### [WORK INSTRUCTIONS]
Your answer should be every line below that includes the word "Organism".
-=-=-=-=-
Gphr (MGI:MGI:1914799)
GO-CAM causal activity model. Organism: Mus musculus.

Annotated activities:
- Gphr acts causally upstream of or within skin development [mutant phenotype: PMID 22572823]
Reaction: H(+) (MNXM1) [side 1] + ADP (MNXM40333) [side 1] + cephradine (MNXM46074) [side 2] + phosphate (MNXM9) [side 1] = ATP (MNXM3) [side 1] + cephradine (MNXM46074) [side 1] + H2O (WATER) [side 1]
Mass and charge balanced. Transport between compartments.
Compounds:
- H(+) (MNXM1; mnx:PROTON), H, charge 1, SMILES [H+]
- ADP (MNXM40333; chebi:456216), C10H12N5O10P2, charge -3, SMILES NC1=NC=NC2=C1N=CN2[C@@H]1O[C@H](COP(=O)([O-])OP(=O)([O-])[O-])[C@@H](O)[C@H]1O
- cephradine (MNXM46074; chebi:3547), C16H19N3O4S, charge 0, SMILES CC1=C(C(=O)O)N2C(=O)[C@@H](NC(=O)[C@H](N)C3=CCC=CC3)[C@H]2SC1
- phosphate (MNXM9; chebi:43474), HO4P, charge -2, SMILES [H]OP(=O)([O-])[O-]
- ATP (MNXM3; chebi:30616), C10H12N5O13P3, charge -4, SMILES NC1=NC=NC2=C1N=CN2[C@@H]1O[C@H](COP(=O)([O-])OP(=O)([O-])OP(=O)([O-])[O-])[C@@H](O)[C@H]1O
- H2O (WATER; mnx:WATER), H2O, charge 0, SMILES [H]O[H]

The same reaction in each source database:
- ModelSEED: H2O [inside] + ATP [inside] + Cefradine [inside] = ADP [inside] + Phosphate [inside] + H+ [inside] + Cefradine [outside]

Names: xenobiotic-transporting ATPase; 3.6.3.44-RXN.ce.metaexp.CPD0-2068_CPD0-2068; ATP phosphohydrolase (steroid-exporting); ATP phosphohydrolase (xenobiotic-exporting); MDR protein; P-glycoprotein; PDR protein; multidrug-resistance protein; pleiotropic-drug-resistance protein; steroid-transporting ATPase
EC numbers: 3.6.3.44 (Transferred entry: 7.6.2.2)
Source identifiers: ModelSEED rxn18879
MetaNetX MNXR175181
Set: MICROSPOROCYTE
Species: Arabidopsis thaliana
Database: PlantGSEA
Description: PO:0020047 microsporocyte
Authors: TAIR workers
Collection: PO

Genes (15):
KRP6, PGA4, PIP5K4, SWA1, RHF1A, DMC1, AT2G16210, BAM1, TDF1, AGO9, SOL1, PRF4, BAM2, PRF5, TPD1
DNAAF5 (Homo sapiens): relations recorded in Comparative Toxicogenomics Database
This database curates links between chemicals and genes. Its gene-to-gene pairs are inferred by rule, often only because both genes are linked to the same chemical, so the cited papers may not show a direct effect.

DNAAF5 has its expression controlled by INS [PMID 28628672].
DNAAF5 is affected by 2-methylcholine [PMID 21179406]; 2-palmitoylglycerol [PMID 37199045]; 3-isobutyl-1-methyl-7H-xanthine [PMID 28628672]; 4,4'-sulfonyldiphenol [PMID 28628672, 31601247]; Copper [PMID 20971185]; acrylamide [PMID 32763439]; aflatoxin B1 [PMID 30157460]; benzo[a]pyrene [PMID 26238291, 30157460]; benzo[a]pyrene diol epoxide I [PMID 26238291]; bisphenol A [PMID 25047013, 25181051, 31601247]; bisphenol F [PMID 28628672, 31601247]; bortezomib [PMID 20977926]; crocidolite asbestos [PMID 18687144]; dexamethasone [PMID 28628672]; dicrotophos [PMID 28302478]; fulvestrant [PMID 31601247]; hydralazine [PMID 17183730]; indometacin [PMID 28628672]; ivermectin [PMID 32959892]; paracetamol [PMID 21420995]; perfluorohexanesulfonic acid [PMID 25812627]; perfluorononanoic acid [PMID 25812627]; sodium arsenite [PMID 34032870]; trichostatin A [PMID 28542535]; valproic acid [PMID 17183730, 23179753, 25979313].
A pathway in Mus musculus.


Also drawn, without a connecting line: Cckbr:Cckar complex; Oprd1:Oprm1:Oprk1:Oprl1 complex; Ednrb:Ednra complex; Galr3:Galr2:Galr1 complex; Nmbr:Grpr:Brs3 complex; Mc2r:Mc4r:Mc1r:Mc5r:Mc3r complex; Ntsr2:Ntsr1 complex; Npy1r:Ppyr1 (Npy4r):Npy2r:Npy6r:Npy5r complex; Sstr5:Sstr1:Sstr2:Sstr4:Sstr3 complex; Ccr8:Ccr1l1:Ccr4:Cxcr3:Blr1 (Cxcr5):Ccr9:Ccr1:Cxcr6:Cx3cr1:Cxcr4:Ccr5:Gpr2 (Ccr10):Ccr3:Ccr6:Ccr7:Ccr2 complex; Avpr1b:Avpr2:Oxtr:Avpr1a complex; Bdkrb1:Bdkrb2 complex; Agtr2:Agtr1b:Agtr1 (Agtr1a) complex; Tshr:Fshr:Lhcgr complex; C3ar1:C5r1 (C5ar1):Il8rb (Cxcr2):Fprl1 (Fpr3):Fpr1 complex; Tacr1:Tacr2:Tacr3 complex; Trhr:Ghsr:Gnrhr complex

Members (70): Cckbr, Tshr, Tacr1, Ccr8, Ccr1l1, Npy1r, Avpr1b, Bdkrb1, Sstr5, Avpr2, Mc2r, Npy4r, C3ar1, Fshr, Npy2r, Lhcgr, Oxtr, Ccr4, Cxcr3, Cxcr5, Ccr9, Ednrb, Ccr1, Oprd1, Mc4r, Galr3, Npy6r, Sstr1, Mc1r, C5ar1, Agtr2, Oprm1, Sstr2, Oprk1, Tacr2, Galr2, Trhr, Ntsr2, Cxcr6, Nmbr, Sstr4, Grpr, Avpr1a, Cxcr2, Cx3cr1, Mc5r, Ghsr, Mc3r, Ednra, Bdkrb2, Cxcr4, Fpr3, Ccr5, Ccr10, Oprl1, Ccr3, Galr1, Ccr6, Agtr1b, Agtr1a, Npy5r, Cckar, Ntsr1, Ccr7, Brs3, Fpr1, Ccr2, Tacr3, Gnrhr, Sstr3

This is the pathway: GPCRs, peptide
Organism: Mus musculus. WikiPathways WP234.
Classified as: G protein mediated signaling pathway

Overview of G protein-coupled receptor, with annotation if they are Gs, Gq, or Gi coupled.

Diagram labels: Chemokine Receptors; Bombesin Receptors; Angiotensin Receptors; Bradykinin Receptors; Cholecystokinin/; Glycoprotein Hormone; Endothelin Receptors; Galanin Receptors; Chemotactic Receptors; Gastrin Receptors; Receptors; Melanocortins; Releasing Hormone; Neurotensin Receptors; Neuropeptide Y Receptors; Opioid Receptors; Vasopressin and; Tachykinin Receptors; Somatostatin Receptors; Oxytocin; Gs Coupled; Gq Coupled; Gi Coupled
-=-=-=-=-
### [WRITTEN RESPONSE]
GO-CAM causal activity model. Organism: Mus musculus.
Organism: Mus musculus. WikiPathways WP234.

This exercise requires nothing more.